Publicado em 9 de outubro de 2008 às 11h21.

Parece estranho, mas, como no Brasil tudo pode acontecer, estamos vendo pela primeira vez um sindicato lutar bravamente para que um número significativo de seus membros fique desempregado. É exatamente isso que o Sindicato dos Comerciários de São Paulo faz ao defender o fechamento do comércio aos domingos. Se não houvesse nenhum outro argumento para manter as lojas abertas nesse dia, bastaria este: 16% dos trabalhadores em empresas comerciais podem perder o emprego se o sindicado não mudar de posição.

A conta é muito simples. A Constituição de 1988 determinou 44 horas semanais de trabalho como regime máximo no país. Trabalhando seis dias e descansando um, qualquer empregado não pode trabalhar, em média, mais do que 7,3 horas por dia. Caso uma empresa decida trabalhar sete dias por semana, ela terá turnos semanais de 51,3 horas, em lugar das 44 constitucionais. Para atender essa demanda e ficar dentro da lei, o empregador necessariamente terá de admitir mais pessoas. Foi exatamente o que aconteceu quando se liberou a abertura do comércio aos domingos. Os cálculos demonstravam que haveria um crescimento de 15% no número de empregados no setor. Mesmo assim, já naquela época a abertura aos domingos recebeu forte oposição do Sindicato dos Comerciários, coerente com sua posição atual.
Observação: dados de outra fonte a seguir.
C5-Branched dibasic acid metabolism in Ruminococcus bromii L2-63
Subsystem of Path2Models BMID000000142480, a genome-scale metabolic model of Ruminococcus bromii L2-63. It holds 4 reactions and 6 genes.
The model assigns no subsystems; reactions are grouped by the KEGG pathway of their KEGG reaction. Arrows are two-way because the pipeline did not curate directions.

- H2O + citraconate(2-) <-> D-erythro-3-methylmalate(2-) in the intracellular. R03898 (EC 4.2.1.35), encoded by RBR_05530 or RBR_05540.
- NADH(2-) + CO(2) + 2-oxobutanoate <-> D-erythro-3-methylmalate(2-) + NAD(+) in the intracellular. (2R,3S)-3-methylmalate:NAD+ oxidoreductase (EC 1.1.1.85, 1.1.1.n5), encoded by RBR_13250.
- H2O + citraconate(2-) <-> D-citramalate(2-) in the intracellular. (R)-2-Methylmalate hydro-lyase (EC 4.2.1.35), encoded by RBR_05530 or RBR_05540.
- H(+) + 2 pyruvate <-> CO(2) + 2-acetyllactate in the intracellular. pyruvate:pyruvate acetaldehydetransferase (decarboxylating) (EC 2.2.1.6, 4.1.3.18), encoded by RBR_05610 or RBR_10870 or RBR_10880.
Cardiolipin Biosynthesis CL(16:1(9Z)/20:3(11Z,14Z,17Z)/20:4(5Z,8Z,11Z,14Z)/18:0) (SMP0641898)

Organism: Rattus norvegicus
Category: Metabolite Pathway / Metabolic
Propagated by homology from SMP0210905

Description
Cardiolipin (CL) is an important component of the inner mitochondrial membrane where it constitutes about 20% of the total lipid composition. It is essential for the optimal function of numerous enzymes that are involved in mitochondrial energy metabolism (Wikipedia). Cardiolipin biosynthesis occurs mainly in the mitochondria, but there also exists an alternative synthesis route for CDP-diacylglycerol that takes place in the endoplasmic reticulum. This second route may supplement this pathway. All membrane-localized enzymes are coloured dark green in the image. First, dihydroxyacetone phosphate (or glycerone phosphate) from glycolysis is used by the cytosolic enzyme glycerol-3-phosphate dehydrogenase [NAD(+)] to synthesize sn-glycerol 3-phosphate. Second, the mitochondrial outer membrane enzyme glycerol-3-phosphate acyltransferase esterifies an acyl-group to the sn-1 position of sn-glycerol 3-phosphate to form 1-acyl-sn-glycerol 3-phosphate (lysophosphatidic acid or LPA). Third, the enzyme 1-acyl-sn-glycerol-3-phosphate acyltransferase converts LPA into phosphatidic acid (PA or 1,2-diacyl-sn-glycerol 3-phosphate) by esterifying an acyl-group to the sn-2 position of the glycerol backbone. PA is then transferred to the inner mitochondrial membrane to continue cardiolipin synthesis. Fourth, magnesium-dependent phosphatidate cytidylyltransferase catalyzes the conversion of PA into CDP-diacylglycerol. Fifth, CDP-diacylglycerol--glycerol-3-phosphate 3-phosphatidyltransferase synthesizes phosphatidylglycerophosphate (PGP). Sixth, phosphatidylglycerophosphatase and protein-tyrosine phosphatase dephosphorylates PGP to form phosphatidylglycerol (PG). Last, cardiolipin synthase catalyzes the synthesis of cardiolipin by transferring a phosphatidyl group from a second CDP-diacylglycerol to PG. It requires a divalent metal cation cofactor.

References
PMID 15057822, PMID 22673903, PMID 15489334, PMID 15632090
# Biosynthesis of secondary metabolites - Hibiscus syriacus (Rose-of-Sharon) (part 2 of 6)
KEGG pathway hsyr01110
Organism: Hibiscus syriacus (Rose-of-Sharon) (Eukaryotes > Plants > Eudicots > Mallow family)

Phylloquinone biosynthesis, chorismate (+ phytyl-PP) => phylloquinol (module M00932, complete in this genome):
(3) 2-Succinyl-5-enolpyruvyl-6-hydroxy-3-cyclohexene-1-carboxylate <=> (1R,6R)-6-Hydroxy-2-succinylcyclohexa-2,4-diene-1-carboxylate. 2-Succinyl-5-enolpyruvyl-6-hydroxy-3-cyclohexene-1-carboxylate <=> (1R,6R)-6-Hydroxy-2-succinylcyclohexa-2,4-diene-1-carboxylate + Pyruvate (R08166, EC 4.2.99.20). Catalysed by isochorismate synthase / 2-succinyl-5-enolpyruvyl-6-hydroxy-3-cyclohexene-1-carboxylate synthase / 2-succinyl-6-hydroxy-2,4-cyclohexadiene-1-carboxylate synthase / o-succinylbenzoate synthase: 120173346, 120210713.
(4) (1R,6R)-6-Hydroxy-2-succinylcyclohexa-2,4-diene-1-carboxylate <=> 2-Succinylbenzoate. 2-Succinylbenzoate + H2O <=> (1R,6R)-6-Hydroxy-2-succinylcyclohexa-2,4-diene-1-carboxylate (R04031, EC 4.2.1.113). Catalysed by isochorismate synthase / 2-succinyl-5-enolpyruvyl-6-hydroxy-3-cyclohexene-1-carboxylate synthase / 2-succinyl-6-hydroxy-2,4-cyclohexadiene-1-carboxylate synthase / o-succinylbenzoate synthase: 120173346, 120210713.
(5) 2-Succinylbenzoate <=> 2-Succinylbenzoyl-CoA. ATP + 2-Succinylbenzoate + CoA <=> AMP + Diphosphate + 2-Succinylbenzoyl-CoA (R04030, EC 6.2.1.26). Catalysed by o-succinylbenzoate---CoA ligase: 120116969, 120191492.
(6) 2-Succinylbenzoyl-CoA <=> 1,4-Dihydroxy-2-naphthoyl-CoA. 2-Succinylbenzoyl-CoA <=> 1,4-Dihydroxy-2-naphthoyl-CoA + H2O (R07263, EC 4.1.3.36). Catalysed by naphthoate synthase: 120215274.
(7) 1,4-Dihydroxy-2-naphthoyl-CoA <=> 1,4-Dihydroxy-2-naphthoate. 1,4-Dihydroxy-2-naphthoyl-CoA + H2O <=> 1,4-Dihydroxy-2-naphthoate + CoA (R07262, EC 3.1.2.28). Catalysed by 1,4-dihydroxy-2-naphthoyl-CoA hydrolase: 120152542, 120155856, 120191327, 120219532.
(8) 1,4-Dihydroxy-2-naphthoate => 2-Carboxy-1,4-naphthoquinone. Reaction R12254. No gene of this genome is placed on this step.
(9) 2-Carboxy-1,4-naphthoquinone + Phytyl diphosphate <=> 2-Phytyl-1,4-naphthoquinone. Phytyl diphosphate + 2-Carboxy-1,4-naphthoquinone <=> 2-Phytyl-1,4-naphthoquinone + Diphosphate + CO2 (R12255, EC 2.5.1.130). Catalysed by 2-carboxy-1,4-naphthoquinone phytyltransferase: 120175368, 120214825.
(10) 2-Phytyl-1,4-naphthoquinone <=> Demethylphylloquinol. 2-Phytyl-1,4-naphthoquinone + NADPH + H+ <=> Demethylphylloquinol + NADP+ (R11061, EC 1.6.5.12). Catalysed by demethylphylloquinone reductase: 120144484, 120147677.
(11) Demethylphylloquinol <=> Phylloquinol. Demethylphylloquinol + S-Adenosyl-L-methionine <=> Phylloquinol + S-Adenosyl-L-homocysteine (R04994, EC 2.1.1.329). Catalysed by demethylphylloquinol methyltransferase: 120134153, 120145045.

Riboflavin biosynthesis, plants and bacteria, GTP => riboflavin/FMN/FAD (module M00125, complete in this genome):
(1) GTP <=> 2,5-Diamino-6-(5-phospho-D-ribosylamino)pyrimidin-4(3H)-one. GTP + 4 H2O <=> Formate + 2,5-Diamino-6-(5-phospho-D-ribosylamino)pyrimidin-4(3H)-one + 2 Orthophosphate (R00425, EC 3.5.4.25). Catalysed by 3,4-dihydroxy 2-butanone 4-phosphate synthase / GTP cyclohydrolase II: 120141998, 120151110, 120161485, 120169539, 120214903.
(2) 2,5-Diamino-6-(5-phospho-D-ribosylamino)pyrimidin-4(3H)-one <=> 5-Amino-6-(5'-phosphoribosylamino)uracil. 2,5-Diamino-6-(5-phospho-D-ribosylamino)pyrimidin-4(3H)-one + H2O <=> 5-Amino-6-(5'-phosphoribosylamino)uracil + Ammonia (R03459, EC 3.5.4.26). Catalysed by diaminohydroxyphosphoribosylaminopyrimidine deaminase / 5-amino-6-(5-phosphoribosylamino)uracil reductase: 120150010, 120172471, 120209041.
(3) 5-Amino-6-(5'-phosphoribosylamino)uracil <=> 5-Amino-6-(5'-phospho-D-ribitylamino)uracil. 5-Amino-6-(5'-phospho-D-ribitylamino)uracil + NADP+ <=> 5-Amino-6-(5'-phosphoribosylamino)uracil + NADPH + H+ (R03458, EC 1.1.1.193). Catalysed by diaminohydroxyphosphoribosylaminopyrimidine deaminase / 5-amino-6-(5-phosphoribosylamino)uracil reductase: 120150010, 120172471, 120209041.
(4) 5-Amino-6-(5'-phospho-D-ribitylamino)uracil <=> 5-Amino-6-(1-D-ribitylamino)uracil. 5-Amino-6-(5'-phospho-D-ribitylamino)uracil + H2O <=> 5-Amino-6-(1-D-ribitylamino)uracil + Orthophosphate (R07280, EC 3.1.3.104). Catalysed by FMN hydrolase / 5-amino-6-(5-phospho-D-ribitylamino)uracil phosphatase: 120170230; 5-amino-6-(5-phospho-D-ribitylamino)uracil phosphatase: 120162192, 120171105.
(5) New starting compound: D-Ribulose 5-phosphate <=> L-3,4-Dihydroxybutan-2-one 4-phosphate. D-Ribulose 5-phosphate <=> L-3,4-Dihydroxybutan-2-one 4-phosphate + Formate (R07281, EC 4.1.99.12). Catalysed by 3,4-dihydroxy 2-butanone 4-phosphate synthase / GTP cyclohydrolase II: 120141998, 120151110, 120161485, 120169539, 120214903.
(6) 5-Amino-6-(1-D-ribitylamino)uracil + L-3,4-Dihydroxybutan-2-one 4-phosphate <=> 6,7-Dimethyl-8-(D-ribityl)lumazine. 5-Amino-6-(1-D-ribitylamino)uracil + L-3,4-Dihydroxybutan-2-one 4-phosphate <=> 6,7-Dimethyl-8-(D-ribityl)lumazine + 2 H2O + Orthophosphate (R04457, EC 2.5.1.78). Catalysed by 6,7-dimethyl-8-ribityllumazine synthase: 120191936, 120213954.
(7) 6,7-Dimethyl-8-(D-ribityl)lumazine <=> Riboflavin. 2 6,7-Dimethyl-8-(D-ribityl)lumazine <=> Riboflavin + 5-Amino-6-(1-D-ribitylamino)uracil (R00066, EC 2.5.1.9). Catalysed by riboflavin synthase: 120155612, 120217092.
(8) Riboflavin <=> FMN. ATP + Riboflavin <=> ADP + FMN (R00549, EC 2.7.1.26). Catalysed by riboflavin kinase / FMN hydrolase: 120190513, 120209872.
(9) FMN <=> FAD. ATP + FMN <=> Diphosphate + FAD (R00161, EC 2.7.7.2). Catalysed by FAD synthetase: 120115985, 120129120, 120142746, 120150822, 120188419.

C5 isoprenoid biosynthesis, non-mevalonate pathway (module M00096, complete in this genome):
(1) D-Glyceraldehyde 3-phosphate + Pyruvate <=> 1-Deoxy-D-xylulose 5-phosphate. Pyruvate + D-Glyceraldehyde 3-phosphate <=> 1-Deoxy-D-xylulose 5-phosphate + CO2 (R05636, EC 2.2.1.7). Catalysed by 1-deoxy-D-xylulose-5-phosphate synthase: 120116502, 120125535, 120126706, 120138093, 120148853, 120154736, 120172560, 120189678, 120201867, 120212031.
(2) 1-Deoxy-D-xylulose 5-phosphate <=> 2-C-Methyl-D-erythritol 4-phosphate. 2-C-Methyl-D-erythritol 4-phosphate + NADP+ <=> 1-Deoxy-D-xylulose 5-phosphate + NADPH + H+ (R05688, EC 1.1.1.267). Catalysed by 1-deoxy-D-xylulose-5-phosphate reductoisomerase: 120191883, 120204581, 120214032.
(3) 2-C-Methyl-D-erythritol 4-phosphate <=> 4-(Cytidine 5'-diphospho)-2-C-methyl-D-erythritol. 2-C-Methyl-D-erythritol 4-phosphate + CTP <=> 4-(Cytidine 5'-diphospho)-2-C-methyl-D-erythritol + Diphosphate (R05633, EC 2.7.7.60). Catalysed by 2-C-methyl-D-erythritol 4-phosphate cytidylyltransferase: 120203939.
(4) 4-(Cytidine 5'-diphospho)-2-C-methyl-D-erythritol <=> 2-Phospho-4-(cytidine 5'-diphospho)-2-C-methyl-D-erythritol. 4-(Cytidine 5'-diphospho)-2-C-methyl-D-erythritol + ATP <=> 2-Phospho-4-(cytidine 5'-diphospho)-2-C-methyl-D-erythritol + ADP (R05634, EC 2.7.1.148). Catalysed by 4-diphosphocytidyl-2-C-methyl-D-erythritol kinase: 120116426.
(5) 2-Phospho-4-(cytidine 5'-diphospho)-2-C-methyl-D-erythritol <=> 2-C-Methyl-D-erythritol 2,4-cyclodiphosphate. 2-Phospho-4-(cytidine 5'-diphospho)-2-C-methyl-D-erythritol <=> 2-C-Methyl-D-erythritol 2,4-cyclodiphosphate + CMP (R05637, EC 4.6.1.12). Catalysed by 2-C-methyl-D-erythritol 2,4-cyclodiphosphate synthase: 120139944, 120214323.
(6) 2-C-Methyl-D-erythritol 2,4-cyclodiphosphate <=> 1-Hydroxy-2-methyl-2-butenyl 4-diphosphate. 2-C-Methyl-D-erythritol 2,4-cyclodiphosphate + 2 Reduced ferredoxin <=> 1-Hydroxy-2-methyl-2-butenyl 4-diphosphate + H2O + 2 Oxidized ferredoxin (R08689, EC 1.17.7.1). Catalysed by (E)-4-hydroxy-3-methylbut-2-enyl-diphosphate synthase: 120115355, 120135008, 120180682. Alternatively: 1-Hydroxy-2-methyl-2-butenyl 4-diphosphate + H2O + Oxidized flavodoxin <=> 2-C-Methyl-D-erythritol 2,4-cyclodiphosphate + Reduced flavodoxin (R10859, EC 1.17.7.3). Catalysed by (E)-4-hydroxy-3-methylbut-2-enyl-diphosphate synthase: 120115355, 120135008, 120180682.
(7) 1-Hydroxy-2-methyl-2-butenyl 4-diphosphate <=> Isopentenyl diphosphate. 1-Hydroxy-2-methyl-2-butenyl 4-diphosphate + 2 Reduced ferredoxin + 2 H+ <=> Isopentenyl diphosphate + 2 Oxidized ferredoxin + H2O (R05884, EC 1.17.7.4). Catalysed by 4-hydroxy-3-methylbut-2-en-1-yl diphosphate reductase: 120134722, 120175571, 120214925.
(8) Isopentenyl diphosphate <=> Dimethylallyl diphosphate (R01123, EC 5.3.3.2). Catalysed by isopentenyl-diphosphate Delta-isomerase: 120116104, 120174120, 120177595.
828. CL (1-18:0, 2-16:1, 3-16:0, 4-16:1) phospholipase (1-position), mitochondrial membrane, EC 3.5.1.-
   H2O + cardiolipin (1-18:0, 2-16:1, 3-16:0, 4-16:1) → H+ + monolysocardiolipin (2-16:1, 3-16:0, 4-16:1) + stearate  (mitochondrial membrane)
   Genes: A0A0A8LCN2_9SACH

829. CL (1-18:0, 2-16:1, 3-16:0, 4-16:1) phospholipase (3-position), mitochondrial membrane, EC 3.5.1.-
   H2O + cardiolipin (1-18:0, 2-16:1, 3-16:0, 4-16:1) → H+ + palmitate + monolysocardiolipin (1-18:0, 2-16:1, 4-16:1)  (mitochondrial membrane)
   Genes: A0A0A8LCN2_9SACH

830. CL synthase (1-18:1, 2-16:1, 3-16:0, 4-16:1), mitochondrial membrane, EC 2.7.8.41
   CDP-diacylglycerol (1-18:1, 2-16:1) + phosphatidylglycerol (1-16:0, 2-16:1) → H+ + CMP + cardiolipin (1-18:1, 2-16:1, 3-16:0, 4-16:1)  (mitochondrial membrane)
   Genes: A0A0A8LBJ9_9SACH

831. CL synthase (1-16:0, 2-18:1, 3-16:0, 4-16:1), mitochondrial membrane, EC 2.7.8.41
   CDP-diacylglycerol (1-16:0, 2-18:1) + phosphatidylglycerol (1-16:0, 2-16:1) → H+ + CMP + cardiolipin (1-16:0, 2-18:1, 3-16:0, 4-16:1)  (mitochondrial membrane)
   Genes: A0A0A8LBJ9_9SACH

832. CL (1-16:0, 2-18:1, 3-16:0, 4-16:1) phospholipase (1-position), mitochondrial membrane, EC 3.5.1.-
   H2O + cardiolipin (1-16:0, 2-18:1, 3-16:0, 4-16:1) → H+ + palmitate + monolysocardiolipin (2-18:1, 3-16:0, 4-16:1)  (mitochondrial membrane)
   Genes: A0A0A8LCN2_9SACH

833. CL (1-16:0, 2-18:1, 3-16:0, 4-16:1) phospholipase (3-position), mitochondrial membrane, EC 3.5.1.-
   H2O + cardiolipin (1-16:0, 2-18:1, 3-16:0, 4-16:1) → H+ + palmitate + monolysocardiolipin (1-16:0, 2-18:1, 4-16:1)  (mitochondrial membrane)
   Genes: A0A0A8LCN2_9SACH

834. CL synthase (1-16:1, 2-18:1, 3-16:0, 4-16:1), mitochondrial membrane, EC 2.7.8.41
   CDP-diacylglycerol (1-16:1, 2-18:1) + phosphatidylglycerol (1-16:0, 2-16:1) → H+ + CMP + cardiolipin (1-16:1, 2-18:1, 3-16:0, 4-16:1)  (mitochondrial membrane)
   Genes: A0A0A8LBJ9_9SACH

835. PG phospholipase C (1-16:0, 2-16:1), mitochondrial membrane, EC 3.1.4.-
   H2O + phosphatidylglycerol (1-16:0, 2-16:1) → H+ + glycerol 3-phosphate + diglyceride (1-16:0, 2-16:1)  (mitochondrial membrane)
   Genes: A0A0A8KZV5_9SACH

836. phosphatidylglycerolphosphate synthase (1-16:0, 2-16:1), mitochondrial membrane (No1)
   CDP-diacylglycerol (1-16:0, 2-16:1) [mitochondrial membrane] + glycerol 3-phosphate [mitochondrial membrane] + 0.00011871 prot_A0A0A8L0X1 [cytoplasm] → H+ [mitochondrial membrane] + CMP [mitochondrial membrane] + 3-(3-sn-phosphatidyl)-sn-glycerol 1-phosphate (1-16:0, 2-16:1) [mitochondrial membrane]
   Genes: A0A0A8L0X1_9SACH

837. phosphatidylglycerolphosphate synthase (1-16:1, 2-16:1), mitochondrial membrane (No1)
   CDP-diacylglycerol (1-16:1, 2-16:1) [mitochondrial membrane] + glycerol 3-phosphate [mitochondrial membrane] + 0.00011871 prot_A0A0A8L0X1 [cytoplasm] → H+ [mitochondrial membrane] + CMP [mitochondrial membrane] + 3-(3-sn-phosphatidyl)-sn-glycerol 1-phosphate (1-16:1, 2-16:1) [mitochondrial membrane]
   Genes: A0A0A8L0X1_9SACH

838. PGP phosphatase (1-16:1, 2-16:1), mitochondrial membrane, EC 3.1.3.27
   3-(3-sn-phosphatidyl)-sn-glycerol 1-phosphate (1-16:1, 2-16:1) + H2O → phosphate + phosphatidylglycerol (1-16:1, 2-16:1)  (mitochondrial membrane)
   Genes: A0A0A8L9H3_9SACH

839. CL synthase (1-16:0, 2-16:1, 3-16:1, 4-16:1), mitochondrial membrane, EC 2.7.8.41
   CDP-diacylglycerol (1-16:0, 2-16:1) + phosphatidylglycerol (1-16:1, 2-16:1) → H+ + CMP + cardiolipin (1-16:0, 2-16:1, 3-16:1, 4-16:1)  (mitochondrial membrane)
   Genes: A0A0A8LBJ9_9SACH

840. CL synthase (1-16:1, 2-16:1, 3-16:1, 4-16:1), mitochondrial membrane, EC 2.7.8.41
   CDP-diacylglycerol (1-16:1, 2-16:1) + phosphatidylglycerol (1-16:1, 2-16:1) → H+ + CMP + cardiolipin (1-16:1, 2-16:1, 3-16:1, 4-16:1)  (mitochondrial membrane)
   Genes: A0A0A8LBJ9_9SACH

841. CL synthase (1-18:0, 2-16:1, 3-16:1, 4-16:1), mitochondrial membrane, EC 2.7.8.41
   CDP-diacylglycerol (1-18:0, 2-16:1) + phosphatidylglycerol (1-16:1, 2-16:1) → H+ + CMP + cardiolipin (1-18:0, 2-16:1, 3-16:1, 4-16:1)  (mitochondrial membrane)
   Genes: A0A0A8LBJ9_9SACH

842. CL synthase (1-18:1, 2-16:1, 3-16:1, 4-16:1), mitochondrial membrane, EC 2.7.8.41
   CDP-diacylglycerol (1-18:1, 2-16:1) + phosphatidylglycerol (1-16:1, 2-16:1) → H+ + CMP + cardiolipin (1-18:1, 2-16:1, 3-16:1, 4-16:1)  (mitochondrial membrane)
   Genes: A0A0A8LBJ9_9SACH

843. CL synthase (1-16:0, 2-18:1, 3-16:1, 4-16:1), mitochondrial membrane, EC 2.7.8.41
   CDP-diacylglycerol (1-16:0, 2-18:1) + phosphatidylglycerol (1-16:1, 2-16:1) → H+ + CMP + cardiolipin (1-16:0, 2-18:1, 3-16:1, 4-16:1)  (mitochondrial membrane)
   Genes: A0A0A8LBJ9_9SACH

844. CL synthase (1-16:1, 2-18:1, 3-16:1, 4-16:1), mitochondrial membrane, EC 2.7.8.41
   CDP-diacylglycerol (1-16:1, 2-18:1) + phosphatidylglycerol (1-16:1, 2-16:1) → H+ + CMP + cardiolipin (1-16:1, 2-18:1, 3-16:1, 4-16:1)  (mitochondrial membrane)
   Genes: A0A0A8LBJ9_9SACH

845. PG phospholipase C (1-16:1, 2-16:1), mitochondrial membrane, EC 3.1.4.-
   H2O + phosphatidylglycerol (1-16:1, 2-16:1) → H+ + glycerol 3-phosphate + diglyceride (1-16:1, 2-16:1)  (mitochondrial membrane)
   Genes: A0A0A8KZV5_9SACH

846. phosphatidylglycerolphosphate synthase (1-18:0, 2-16:1), mitochondrial membrane (No1)
   CDP-diacylglycerol (1-18:0, 2-16:1) [mitochondrial membrane] + glycerol 3-phosphate [mitochondrial membrane] + 0.00011871 prot_A0A0A8L0X1 [cytoplasm] → H+ [mitochondrial membrane] + CMP [mitochondrial membrane] + 3-(3-sn-phosphatidyl)-sn-glycerol 1-phosphate (1-18:0, 2-16:1) [mitochondrial membrane]
   Genes: A0A0A8L0X1_9SACH

847. PGP phosphatase (1-18:0, 2-16:1), mitochondrial membrane, EC 3.1.3.27
   3-(3-sn-phosphatidyl)-sn-glycerol 1-phosphate (1-18:0, 2-16:1) + H2O → phosphate + phosphatidylglycerol (1-18:0, 2-16:1)  (mitochondrial membrane)
   Genes: A0A0A8L9H3_9SACH

848. CL synthase (1-16:0, 2-16:1, 3-18:0, 4-16:1), mitochondrial membrane, EC 2.7.8.41
   CDP-diacylglycerol (1-16:0, 2-16:1) + phosphatidylglycerol (1-18:0, 2-16:1) → H+ + CMP + cardiolipin (1-16:0, 2-16:1, 3-18:0, 4-16:1)  (mitochondrial membrane)
   Genes: A0A0A8LBJ9_9SACH

849. CL (1-16:0, 2-16:1, 3-18:0, 4-16:1) phospholipase (1-position), mitochondrial membrane, EC 3.5.1.-
   H2O + cardiolipin (1-16:0, 2-16:1, 3-18:0, 4-16:1) → H+ + palmitate + monolysocardiolipin (2-16:1, 3-18:0, 4-16:1)  (mitochondrial membrane)
   Genes: A0A0A8LCN2_9SACH
L_lactis_310 (DriesClose/Validation-PaRMMoSaHN): L-arginine degradation VI (arginase 2 pathway)
Organism: an organism or community that the file does not name
6 reactions and 2 genes.

- NAD + trans-4-Hydroxy-L-proline → 2 H+ + NADH + 3-Hydroxy-L-1-pyrroline-5-carboxylate in the cytosol. trans-4-Hydroxy-L-proline:NAD+ 5-oxidoreductase (EC 1.5.1.2), encoded by MAHDIM_08485 or MAHDIM_10940. KEGG R03291; MetaNetX MNXR100698.
- NADP + trans-4-Hydroxy-L-proline → 2 H+ + NADPH + 3-Hydroxy-L-1-pyrroline-5-carboxylate in the cytosol. trans-4-Hydroxy-L-proline:NADP+ 5-oxidoreductase (EC 1.5.1.2), encoded by MAHDIM_08485 or MAHDIM_10940. KEGG R03293; MetaNetX MNXR100699.
- L-Glutamate5-semialdehyde → H2O + H+ + 1-Pyrroline-5-carboxylate in the cytosol. L-glutamate 5-semialdehyde dehydratase (spontaneous), no gene assigned. KEGG R03314; MetaNetX MNXR99897.
- 2 H+ + NADH + 1-Pyrroline-5-carboxylate → NAD + L-Proline in the cytosol. L-Proline:NAD+ 5-oxidoreductase (EC 1.5.1.2), encoded by MAHDIM_08485 or MAHDIM_10940. KEGG R01248; MetaNetX MNXR102303.
- L-Proline + Ubiquinone-8 → H+ + 1-Pyrroline-5-carboxylate + Ubiquinol-8 in the cytosol. proline oxidase (EC 1.5.1.2), encoded by MAHDIM_08485 or MAHDIM_10940.
- 2 H+ + NADPH + 1-Pyrroline-5-carboxylate → NADP + L-Proline in the cytosol. L-Proline:NADP+ 5-oxidoreductase (EC 1.5.1.2), encoded by MAHDIM_08485 or MAHDIM_10940. KEGG R01251; MetaNetX MNXR102302.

Além da manutenção de empregos, a abertura do comércio aos domingos tem outras justificativas fortíssimas. Várias pessoas trabalham de segunda a sábado e têm apenas o domingo para fazer compras. Isso ocorre justamente com os membros das classes sociais menos favorecidas. Se o comércio fechar nesse dia, a vida dessas pessoas ficará mais complicada. Tanto assim que o domingo se tornou o segundo dia da semana em volume de vendas -- e o aumento real de vendas justifica o acréscimo de custos gerado pelo aumento no número de empregados.

Compete ao Estado fazer cumprir a legislação no seu sentido mais amplo, mas sem intervir no livre comércio. Se um comerciante quer ficar com seu estabelecimento aberto 24 horas por dia, 365 dias por semana, desde que cumpra as leis que regulam sua atividade e a de seus funcionários, não há razão para que seja impedido de desenvolver seu negócio.

Como o varejo, por definição, é um prestador de serviços, ele precisa atender a demanda de seus clientes. Se eles querem comprar aos domingos, às 3 horas da madrugada ou via internet, terá mais sucesso o varejista que for capaz de entender a forma como o consumidor se organiza para comprar, mostrando-se disponível de acordo com esse comportamento. No mundo moderno, a questão da abertura das lojas está assumindo um papel secundário, uma vez que o consumidor pode ter acesso a bens e serviços a qualquer hora através da internet, do telemarketing, da TV interativa e dos catálogos de venda. Quem imagina que todo o varejo opera no modelo monocanal está pelo menos dez anos no passado.

É para essa realidade que o Sindicato dos Comerciários e os vereadores de São Paulo deveriam atentar. Fechar o comércio aos domingos servirá apenas para diminuir o já complicado nível de emprego, dificultará a vida das pessoas que só têm o domingo para ir às compras e incentivará as compras por outros canais. O resto é ranço do passado, quando imaginávamos que seria possível criar o país dos nossos sonhos por meio do paternalismo estatal e da multiplicidade de leis. Devemos manter a esperança de que a Câmara Municipal de São Paulo tenha um ataque de bom senso e acabe logo com essa tentativa de cerceamento da liberdade de produzir e gerar riquezas. O Brasil precisa desesperadamente voltar a crescer logo -- e isso só se consegue com muito trabalho.

Nelson Barrizzelli é professor da FEA-USP e especialista em varejo.